Sooooo
My plight. Hating work. Wanting to help animals in a hands on way. Everyone here has been sooo supportive and I appreciate each and every one of you who have been, really and truly.
I am stuck though at the moment. I know it's not forever but it's REALLY hard to be stuck. I can't move to a cheaper area unless I want to lose money due to this housing market. I can't leave my job because I have too much debt right now (I am working on it but it's going to take forever to repay all my past mistakes). I have tried to figure out ways to make it work financially while I am in this area and it's just not working out, unless I literally work at least 16 hours every day, in which case I would be miserable as well. *Sigh*
I never heard anything from the semi local farm sanctuary... I sent a letter, emailed, called, no response. Perhaps they ARE that busy? I also asked about donating for their yard sale. They never got back to me. I don't know what to think!!!
Today I emailed a local animal shelter and offered up my time. Not that I have a lot, but gawd I am grasping at threads it seems while I am stuck in admin hell, so maybe if that pans out I will feel better? I do not know.

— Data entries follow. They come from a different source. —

140. Dipeptide transport via ABC system (ala-thr), EC 3.A.1.5.-
   ATP [cytosol_0] + H2O [cytosol_0] + ala-L-Thr-L [extracellular_0] -> H+ [cytosol_0] + Phosphate [cytosol_0] + ala-L-Thr-L [cytosol_0] + ADP [cytosol_0]
   Genes: (kb|g.392.peg.1327 or kb|g.392.peg.444 or kb|g.392.peg.67 or kb|g.392.peg.49 or kb|g.392.peg.1136 or kb|g.392.peg.5138 or kb|g.392.peg.225) or (kb|g.392.peg.1839 or kb|g.392.peg.635) or (kb|g.392.peg.1363 or kb|g.392.peg.2873 or kb|g.392.peg.2832)

141. Tetradecanoate transport via proton symport
   H+ [extracellular_0] + Myristic acid [extracellular_0] <-> H+ [cytosol_0] + Myristic acid [cytosol_0]
   Genes: kb|g.392.peg.2507 or kb|g.392.peg.4299 or kb|g.392.peg.2438 or kb|g.392.peg.4524

142. D-Methionine-ABC transport, EC 7.4.2.j
   ATP [cytosol_0] + H2O [cytosol_0] + D-Methionine [extracellular_0] -> H+ [cytosol_0] + Phosphate [cytosol_0] + ADP [cytosol_0] + D-Methionine [cytosol_0]
   Genes: (kb|g.392.peg.2989 or kb|g.392.peg.3665) and kb|g.392.peg.4512 and unknown gene

143. Dipeptide transport via ABC system (gly-pro-L), EC 3.A.1.5.-
   ATP [cytosol_0] + gly-pro-L [extracellular_0] + H2O [cytosol_0] -> H+ [cytosol_0] + gly-pro-L [cytosol_0] + Phosphate [cytosol_0] + ADP [cytosol_0]
   Genes: (kb|g.392.peg.1327 or kb|g.392.peg.444 or kb|g.392.peg.67 or kb|g.392.peg.49 or kb|g.392.peg.1136 or kb|g.392.peg.5138 or kb|g.392.peg.225) or (kb|g.392.peg.1839 or kb|g.392.peg.635) or (kb|g.392.peg.1363 or kb|g.392.peg.2873 or kb|g.392.peg.2832)

144. allantoin transport in via proton symport
   Allantoin [extracellular_0] + H+ [extracellular_0] <-> Allantoin [cytosol_0] + H+ [cytosol_0]
   Genes: kb|g.392.peg.5216 or kb|g.392.peg.4896 or kb|g.392.peg.4371 or kb|g.392.peg.1055

145. L-Glutamate-ABC transport, EC 3.6.3.21
   ATP [cytosol_0] + H2O [cytosol_0] + L-Glutamate [extracellular_0] -> H+ [cytosol_0] + Phosphate [cytosol_0] + L-Glutamate [cytosol_0] + ADP [cytosol_0]
   Genes: (kb|g.392.peg.27 or kb|g.392.peg.3819) and (kb|g.392.peg.340 or kb|g.392.peg.422 or kb|g.392.peg.3615) and (kb|g.392.peg.5736 or kb|g.392.peg.4806 or kb|g.392.peg.664 or kb|g.392.peg.262) and (kb|g.392.peg.210 or kb|g.392.peg.3719 or kb|g.392.peg.405)

146. TYRt6, EC 2.A.3.1.-
   H+ [extracellular_0] + L-Tyrosine [extracellular_0] <-> H+ [cytosol_0] + L-Tyrosine [cytosol_0]
   Genes: kb|g.392.peg.4321 or kb|g.392.peg.4772

147. Fe3+-ABC transport, EC 3.6.3.30, 7.2.2.e
   fe3 [extracellular_0] + ATP [cytosol_0] + H2O [cytosol_0] -> fe3 [cytosol_0] + H+ [cytosol_0] + Phosphate [cytosol_0] + ADP [cytosol_0]
   Genes: unknown gene

148. H2Ot5
   H2O [cytosol_0] -> H2O [extracellular_0]
   Genes: unknown gene

149. CO2 transport via diffusion
   CO2 [extracellular_0] <-> CO2 [cytosol_0]
   Genes: unknown gene

150. O2 transport via diffusion
   O2 [extracellular_0] <-> O2 [cytosol_0]
   Genes: unknown gene

151. magnesium transport in/out via permease (no H+), EC 1.A.35.-.-
   Mg [cytosol_0] <-> Mg [extracellular_0]
   Genes: kb|g.392.peg.4575 or kb|g.392.peg.4676

152. magnesium transport via ABC system, EC 3.6.3.2, 7.2.2.m
   ATP [cytosol_0] + H2O [cytosol_0] + Mg [extracellular_0] -> H+ [cytosol_0] + Phosphate [cytosol_0] + ADP [cytosol_0] + Mg [cytosol_0]
   Genes: unknown gene

153. ZN2t4
   H+ [extracellular_0] + K+ [extracellular_0] + Zn2+ [cytosol_0] <-> H+ [cytosol_0] + K+ [cytosol_0] + Zn2+ [extracellular_0]
   Genes: kb|g.392.peg.6199

154. Zinc-ABC transport, EC 3.A.1.15.-, 7.2.2.s
   ATP [cytosol_0] + H2O [cytosol_0] + Zn2+ [extracellular_0] -> H+ [cytosol_0] + Phosphate [cytosol_0] + ADP [cytosol_0] + Zn2+ [cytosol_0]
   Genes: (kb|g.392.peg.5635 or kb|g.392.peg.2261) and kb|g.392.peg.5882 and (kb|g.392.peg.2084 or kb|g.392.peg.5464)

155. LYSt3r
   H+ [extracellular_0] + L-Lysine [cytosol_0] <-> H+ [cytosol_0] + L-Lysine [extracellular_0]
   Genes: kb|g.392.peg.3003 or kb|g.392.peg.2773 or kb|g.392.peg.1268 or kb|g.392.peg.2987

156. L-Lysine-ABC transport, EC 3.6.3.21
   ATP [cytosol_0] + H2O [cytosol_0] + L-Lysine [extracellular_0] -> H+ [cytosol_0] + Phosphate [cytosol_0] + L-Lysine [cytosol_0] + ADP [cytosol_0]
   Genes: kb|g.392.peg.59

157. D-Ribose ABC transport, EC 3.6.3.17
   D-Ribose [extracellular_0] + ATP [cytosol_0] + H2O [cytosol_0] -> H+ [cytosol_0] + D-Ribose [cytosol_0] + Phosphate [cytosol_0] + ADP [cytosol_0]
   Genes: kb|g.392.peg.3331 and kb|g.392.peg.3566 and (kb|g.392.peg.3728 or kb|g.392.peg.3537 or kb|g.392.peg.1432 or kb|g.392.peg.3638 or kb|g.392.peg.2229) and kb|g.392.peg.3038

158. D-ribose transport out via ABC system, EC 3.A.1.2.-
   D-Ribose [cytosol_0] + ATP [cytosol_0] + H2O [cytosol_0] -> H+ [cytosol_0] + D-Ribose [extracellular_0] + Phosphate [cytosol_0] + ADP [cytosol_0]
   Genes: kb|g.392.peg.3331 and kb|g.392.peg.3566 and (kb|g.392.peg.3728 or kb|g.392.peg.3537 or kb|g.392.peg.1432 or kb|g.392.peg.3638 or kb|g.392.peg.2229) and kb|g.392.peg.3038

159. L-Ornithine-ABC transport, EC 3.6.3.21
   ATP [cytosol_0] + H2O [cytosol_0] + Ornithine [extracellular_0] -> H+ [cytosol_0] + Phosphate [cytosol_0] + Ornithine [cytosol_0] + ADP [cytosol_0]
   Genes: kb|g.392.peg.59

160. arginine/ornithine antiporter
   Ornithine [cytosol_0] + L-Arginine [extracellular_0] <-> Ornithine [extracellular_0] + L-Arginine [cytosol_0]
   Genes: kb|g.392.peg.4489 or kb|g.392.peg.4655

161. Copper transport via ABC system
   Cu2+ [extracellular_0] + ATP [cytosol_0] + H2O [cytosol_0] -> Cu2+ [cytosol_0] + H+ [cytosol_0] + Phosphate [cytosol_0] + ADP [cytosol_0]
   Genes: kb|g.392.peg.5357 or kb|g.392.peg.6244

162. Copper export via ATPase, EC 3.6.3.-, 3.6.3.4, 3.A.3.-.-
   Cu2+ [cytosol_0] + ATP [cytosol_0] + H2O [cytosol_0] -> Cu2+ [extracellular_0] + H+ [cytosol_0] + Phosphate [cytosol_0] + ADP [cytosol_0]
   Genes: kb|g.392.peg.5357 or kb|g.392.peg.6244

Subsystem: Transport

What I do know is that this job is a waste of my time. I want to be HANDS ON helping animals have a better life. I want to be HANDS ON in a doggie day care if that pans out. I would LOVE to be hands on saving farm animals or fighting for their rights. Bottom line, I want to do something involving animals and this admin job of doing nothing I see as important just isn't cutting it. Financially, it's da bomb. Emotionally it's the pits. Right now I hafta focus on financial though, which sucks the life out of me, but it's what I have to do. Maybe when I am 90 and out of debt I can pursue my dreams. Wait! I can't think that way or I will go insane. Therefore, maybe by the time I am 37, 4 years from now, I will be in a position to do what I want to do. Can I wait that long??? Gawd I hope so.